At 7:48 a.m., officers checking the neighborhood contacted the suspect in the unwanted call, later determined to be Hayes, in the side-yard of the residence and he told officers he lived in the home. As officers checked with the resident, Hayes ran from officers southbound behind the home so officers established a neighborhood perimeter and began to search for Hayes, assisted by a Canine Unit. Officers noticed that Hayes was holding his waistband as he ran from police.

Based on information gathered at the crime scenes, the officers believed that Hayes was the same person involved in all three incidents, including the armed robbery. Near the Tillamook address, Hayes left behind a small bag and items scattered about the ground, some of which were determined to have come from the car prowl at the Banfield Pet Hospital.

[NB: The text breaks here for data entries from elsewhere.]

Gene list: KCNAB1-AS1
Species: Homo sapiens
Database: Enrichr library lncHUB lncRNA Co-Expression
Set type: genes whose expression correlates most with the named gene across public RNA-seq samples
Resource: https://amp.pharm.mssm.edu/lnchub/

Genes (100):
ETV3, OSBPL1A, ARID5A, ADAM32, SERTAD4, JMJD1C, PLIN1, ZNF561, SENP6, SFT2D2, OXTR, TANK, FBXO32, ACTR3B, EGR3, MTMR12, CREB3L2, IRX1, ATP13A5, IL22RA2, CD300LG, KIT, PTCHD1, ZNF644, DENND6A,
NPHP3, UBXN2A, ZNF521, NFIB, RASA2, SMAD2, LRP6, PIK3C2G, EPC1, PIK3R1, MAN1A2, HBP1, ETV6, ZNF570, GABRP, ARL4A, SAV1, INSYN2B, SHC4, ZNF146, RAD51B, CCL28, PTPN14, FTMT, MPZL1,
TIGD2, OR11H1, ROPN1, DOCK7, ZFP82, GRHL1, ZNF260, CRHR1, TLR5, MFGE8, SOCS5, FZD7, DTNB, TFAP2C, TOMM20, WDR3, BICRAL, VTCN1, MAGEB4, ELF5, SHPRH, ATL2, MAML2, ROPN1B, ZNF529,
SFRP1, PAPSS1, MEX3C, STAC2, RCAN1, SMARCA2, TMEM237, MGP, EN1, HORMAD1, CD59, C12orf60, PSME4, TCF7L1, CX3CL1, LINC02210-CRHR1, PADI2, ETV3L, TGFBR3, ZNF791, FMO2, PLCZ1, CSDE1, DST, OGFRL1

During the neighborhood search, the Canine Unit led officers to a residence in the 8300 block of Northeast Hancock Street, where they located a broken window in a door, large enough for a person to enter the home. Officers began to focus on the residence as a possible burglary location and were developing a plan to possibly search the home when they discovered an open window at the opening to an alcove between the garage and the home. at 9:21 a.m, the officers encountered Hayes crouching deep in the alcove. Officers believed he was armed with a handgun, as reported by the robbery victim, and was involved in the car prowl and burglary.

Officers ordered Hayes to crawl out of the alcove, which he started to do, but then stopped and got upright on his knees. Hayes was ordered multiple times by officers to keep his hands up, but made repeated and deliberate motions with his hands to the area of his waistband and pockets. During this encounter, Officer Hearst fired three shots from his patrol rifle at Hayes, striking and killing him. After the shooting, officers approached Hayes to take him into custody and render immediate medical aid. Medical personnel arrived and determined that Hayes was deceased.

A desert tan-colored handgun was found next to Hayes on the ground. It was later determined that the handgun was a realistic-looking replica firearm (photo released).

At the time of the shooting, Hayes had in his possession the robbery victim's EBT card as well as property stolen from the home on Hancock Street.

The Oregon State Medical Examiner conducted an autopsy and determined that Hayes was shot three times -- twice in the torso and once in the head. Toxicology results on Hayes' blood showed numerous drugs including cocaine, benzodiazepine and hydrocodone. An examination of the replica firearm by the Oregon State Police Crime Lab showed Hayes' DNA on the gun.

Once the investigation was complete, it was forwarded to the Multnomah County District Attorney's Office for presentation to the grand jury.

Officer-involved shootings receive a high level of investigation and internal review. As part of the use of force review process, the Bureau will conduct an internal review of the entire incident and the case will go before the Police Review Board (PRB), which is comprised of community members, Bureau members and representatives from the Independent Police Review Division.

The Portland Police Bureau respects the value and sanctity of human life and recognizes the inherent dignity of every person. The Bureau understands that investing officers with the authority to use force to protect the public welfare creates a solemn obligation to guide members as they balance the important social and individual interests involved. The Bureau recognizes that duty may require members to use force. The Bureau also recognizes that the use of deadly physical force will emotionally, physically, and psychologically impact the member involved, the subject of the deadly physical force, and the family and friends of both and can impact the community as well.